Power Queryの「例からの列」機能は、特定のニーズを持つユーザーにとって特に価値のあるツールです。

  • **データ入力ミスが多い部署の担当者:** 手入力によるデータの不統一や誤字脱字が多い場合、この機能を使えば、一貫したルールでデータを標準化し、品質を向上させることができます。
  • **定期的に外部データを取り込む必要がある人:** 顧客リスト、販売データ、ログファイルなど、外部から取得するデータは形式が不揃いなことがよくあります。Power Queryを使えば、取り込みから整形までの一連のプロセスを自動化し、毎回の手作業をなくせます。
  • **Excel作業の自動化・効率化を目指す人:** 複雑なVBAコードを書くスキルがなくても、直感的な操作で高度なデータ変換を自動化できるため、Excel作業の生産性を大幅に向上させたいと考えている人には最適です。
  • **Flash Fillの限界を感じている人:** Flash Fillの便利さは認めつつも、データ更新時の手動再実行や、複雑なパターン認識の限界に不満を感じているユーザーは、「例からの列」の信頼性と自動化の恩恵を強く感じるでしょう。
  • **データ分析の精度向上を目指す人:** 整形されたクリーンなデータは、その後のデータ分析の精度を大きく左右します。Power Queryは、分析の前段階でのデータ準備を効率的かつ正確に行うための強力な基盤を提供します。

データ品質向上と作業効率化への貢献

「例からの列」は、単にデータを整形するだけでなく、組織全体のデータ品質向上と作業効率化に大きく貢献します。手作業によるデータ処理は、時間とコストがかかるだけでなく、ヒューマンエラーのリスクも常に伴います。Power Queryを導入することで、これらのリスクを最小限に抑え、より信頼性の高いデータに基づいた意思決定を支援します。

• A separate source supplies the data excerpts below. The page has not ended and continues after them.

165. Lysophospholipase L1 (2-acylglycerophosphoglycerol, n-C14:0), EC 3.1.1.5
   1-Acyl-sn-glycero-3-phosphoglycerol (n-C14:0) + H2O -> Glycerophosphoglycerol + H+ + tetradecanoate (n-C14:0)  (cytosol)
   Genes: ERIG_RS00705

166. Lysophospholipase L1 (2-acylglycerophosphoglycerol, n-C14:1), EC 3.1.1.5
   1-Acyl-sn-glycero-3-phosphoglycerol (n-C14:1) + H2O -> Glycerophosphoglycerol + H+ + tetradecenoate (n-C14:1)  (cytosol)
   Genes: ERIG_RS00705

167. Lysophospholipase L1 (2-acylglycerophosphoglycerol, n-C16:0), EC 3.1.1.5
   1-Acyl-sn-glycero-3-phosphoglycerol (n-C16:0) + H2O -> Glycerophosphoglycerol + H+ + Hexadecanoate (n-C16:0)  (cytosol)
   Genes: ERIG_RS00705

168. Lysophospholipase L1 (2-acylglycerophosphoglycerol, n-C16:1), EC 3.1.1.5
   1-Acyl-sn-glycero-3-phosphoglycerol (n-C16:1) + H2O -> Glycerophosphoglycerol + H+ + Hexadecenoate (n-C16:1)  (cytosol)
   Genes: ERIG_RS00705

169. Lysophospholipase L1 (2-acylglycerophosphoglycerol, n-C18:0), EC 3.1.1.5
   1-Acyl-sn-glycero-3-phosphoglycerol (n-C18:0) + H2O -> Glycerophosphoglycerol + H+ + octadecanoate (n-C18:0)  (cytosol)
   Genes: ERIG_RS00705

170. Lysophospholipase L1 (2-acylglycerophosphoglycerol, n-C18:1), EC 3.1.1.5
   1-Acyl-sn-glycero-3-phosphoglycerol (n-C18:1) + H2O -> Glycerophosphoglycerol + H+ + octadecenoate (n-C18:1)  (cytosol)
   Genes: ERIG_RS00705

171. Lysophospholipase L2 (2-acylglycerophosphotidate, n-C12:0), EC 3.1.1.5
   2-dodecanoyl-sn-glycerol 3-phosphate + H2O -> laurate + Glycerol 3-phosphate + 2 H+  (cytosol)
   Genes: ERIG_RS00705

172. Lysophospholipase L2 (2-acylglycerophosphotidate, n-C14:0), EC 3.1.1.5
   2-tetradecanoyl-sn-glycerol 3-phosphate + H2O -> Glycerol 3-phosphate + 2 H+ + tetradecanoate (n-C14:0)  (cytosol)
   Genes: ERIG_RS00705

173. Lysophospholipase L2 (2-acylglycerophosphotidate, n-C14:1), EC 3.1.1.5
   2-tetradec-7-enoyl-sn-glycerol 3-phosphate + H2O -> Glycerol 3-phosphate + 2 H+ + tetradecenoate (n-C14:1)  (cytosol)
   Genes: ERIG_RS00705

174. Lysophospholipase L2 (2-acylglycerophosphotidate, n-C16:0), EC 3.1.1.5
   2-hexadecanoyl-sn-glycerol 3-phosphate + H2O -> Glycerol 3-phosphate + 2 H+ + Hexadecanoate (n-C16:0)  (cytosol)
   Genes: ERIG_RS00705

175. Lysophospholipase L2 (2-acylglycerophosphotidate, n-C16:1), EC 3.1.1.5
   2-hexadec-9-enoyl-sn-glycerol 3-phosphate + H2O -> Glycerol 3-phosphate + 2 H+ + Hexadecenoate (n-C16:1)  (cytosol)
   Genes: ERIG_RS00705

176. Lysophospholipase L2 (2-acylglycerophosphotidate, n-C18:0), EC 3.1.1.5
   2-octadecanoyl-sn-glycerol 3-phosphate + H2O -> Glycerol 3-phosphate + 2 H+ + octadecanoate (n-C18:0)  (cytosol)
   Genes: ERIG_RS00705

177. Lysophospholipase L2 (2-acylglycerophosphotidate, n-C18:1), EC 3.1.1.5
   2-octadec-11-enoyl-sn-glycerol 3-phosphate + H2O -> Glycerol 3-phosphate + 2 H+ + octadecenoate (n-C18:1)  (cytosol)
   Genes: ERIG_RS00705

178. Lysophospholipase L2 (2-acylglycerophosphoethanolamine, n-C12:0), EC 3.1.1.5
   2-Acyl-sn-glycero-3-phosphoethanolamine (n-C12:0) + H2O -> laurate + sn-Glycero-3-phosphoethanolamine + H+  (cytosol)
   Genes: ERIG_RS00705

179. Lysophospholipase L2 (2-acylglycerophosphoethanolamine, n-C14:0), EC 3.1.1.5
   2-Acyl-sn-glycero-3-phosphoethanolamine (n-C14:0) + H2O -> sn-Glycero-3-phosphoethanolamine + H+ + tetradecanoate (n-C14:0)  (cytosol)
   Genes: ERIG_RS00705

180. Lysophospholipase L2 (2-acylglycerophosphoethanolamine, n-C14:1), EC 3.1.1.5
   2-Acyl-sn-glycero-3-phosphoethanolamine (n-C14:1) + H2O -> sn-Glycero-3-phosphoethanolamine + H+ + tetradecenoate (n-C14:1)  (cytosol)
   Genes: ERIG_RS00705

181. Lysophospholipase L2 (2-acylglycerophosphoethanolamine, n-C16:0), EC 3.1.1.5
   2-Acyl-sn-glycero-3-phosphoethanolamine (n-C16:0) + H2O -> sn-Glycero-3-phosphoethanolamine + H+ + Hexadecanoate (n-C16:0)  (cytosol)
   Genes: ERIG_RS00705

182. Lysophospholipase L2 (2-acylglycerophosphoethanolamine, n-C16:1), EC 3.1.1.5
   2-Acyl-sn-glycero-3-phosphoethanolamine (n-C16:1) + H2O -> sn-Glycero-3-phosphoethanolamine + H+ + Hexadecenoate (n-C16:1)  (cytosol)
   Genes: ERIG_RS00705

183. Lysophospholipase L2 (2-acylglycerophosphoethanolamine, n-C18:0), EC 3.1.1.5
   2-Acyl-sn-glycero-3-phosphoethanolamine (n-C18:0) + H2O -> sn-Glycero-3-phosphoethanolamine + H+ + octadecanoate (n-C18:0)  (cytosol)
   Genes: ERIG_RS00705

184. Lysophospholipase L2 (2-acylglycerophosphoethanolamine, n-C18:1), EC 3.1.1.5
   2-Acyl-sn-glycero-3-phosphoethanolamine (n-C18:1) + H2O -> sn-Glycero-3-phosphoethanolamine + H+ + octadecenoate (n-C18:1)  (cytosol)
   Genes: ERIG_RS00705

185. Lysophospholipase L2 (2-acylglycerophosphoglycerol, n-C12:0), EC 3.1.1.5
   2-Acyl-sn-glycero-3-phosphoglycerol (n-C12:0) + H2O -> laurate + Glycerophosphoglycerol + H+  (cytosol)
   Genes: ERIG_RS00705

186. Lysophospholipase L2 (2-acylglycerophosphoglycerol, n-C14:0), EC 3.1.1.5
   2-Acyl-sn-glycero-3-phosphoglycerol (n-C14:0) + H2O -> Glycerophosphoglycerol + H+ + tetradecanoate (n-C14:0)  (cytosol)
   Genes: ERIG_RS00705

187. Lysophospholipase L2 (2-acylglycerophosphoglycerol, n-C14:1), EC 3.1.1.5
   2-Acyl-sn-glycero-3-phosphoglycerol (n-C14:1) + H2O -> Glycerophosphoglycerol + H+ + tetradecenoate (n-C14:1)  (cytosol)
   Genes: ERIG_RS00705

188. Lysophospholipase L2 (2-acylglycerophosphoglycerol, n-C16:0), EC 3.1.1.5
   2-Acyl-sn-glycero-3-phosphoglycerol (n-C16:0) + H2O -> Glycerophosphoglycerol + H+ + Hexadecanoate (n-C16:0)  (cytosol)
   Genes: ERIG_RS00705

189. Lysophospholipase L2 (2-acylglycerophosphoglycerol, n-C16:1), EC 3.1.1.5
   2-Acyl-sn-glycero-3-phosphoglycerol (n-C16:1) + H2O -> Glycerophosphoglycerol + H+ + Hexadecenoate (n-C16:1)  (cytosol)
   Genes: ERIG_RS00705

190. Lysophospholipase L2 (2-acylglycerophosphoglycerol, n-C18:0), EC 3.1.1.5
   2-Acyl-sn-glycero-3-phosphoglycerol (n-C18:0) + H2O -> Glycerophosphoglycerol + H+ + octadecanoate (n-C18:0)  (cytosol)
   Genes: ERIG_RS00705

191. Lysophospholipase L2 (2-acylglycerophosphoglycerol, n-C18:1), EC 3.1.1.5
   2-Acyl-sn-glycero-3-phosphoglycerol (n-C18:1) + H2O -> Glycerophosphoglycerol + H+ + octadecenoate (n-C18:1)  (cytosol)
   Genes: ERIG_RS00705

Subsystem: Glycerophospholipid metabolism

また、データ整形にかかる時間を削減することで、従業員はより付加価値の高い分析や戦略立案に集中できるようになります。これは、個人の生産性向上だけでなく、組織全体の競争力強化にも繋がるでしょう。

Excelのデータ整形を効率化したいなら「例からの列」が最適解

ExcelのPower Queryに搭載されている「例からの列」機能は、複雑な数式やFlash Fillの限界を乗り越え、データ整形作業を劇的に効率化する強力なツールです。ユーザーがいくつかの例を示すだけで、Power Queryは高度なパターンを学習し、再利用可能で自動更新されるデータ変換ロジックを構築します。

文字列からのID抽出、不揃いな氏名リストの標準化、複数列の結合と書式設定など、多岐にわたるデータ整形タスクを直感的な操作で実現できるため、データクリーニングに費やす時間を大幅に削減し、データ品質の向上に貢献します。デスクトップ版Excelのフル機能が利用できないWeb版Excelユーザー向けには、「Formula by Example」という代替手段も用意されており、同様の恩恵を受けることが可能です。

一度「例からの列」の便利さを体験すれば、手動でのデータ整形や複雑な数式に戻ることは考えられなくなるでしょう。データ処理の自動化と効率化を目指すすべてのExcelユーザーにとって、この機能はまさに必携のスキルと言えます。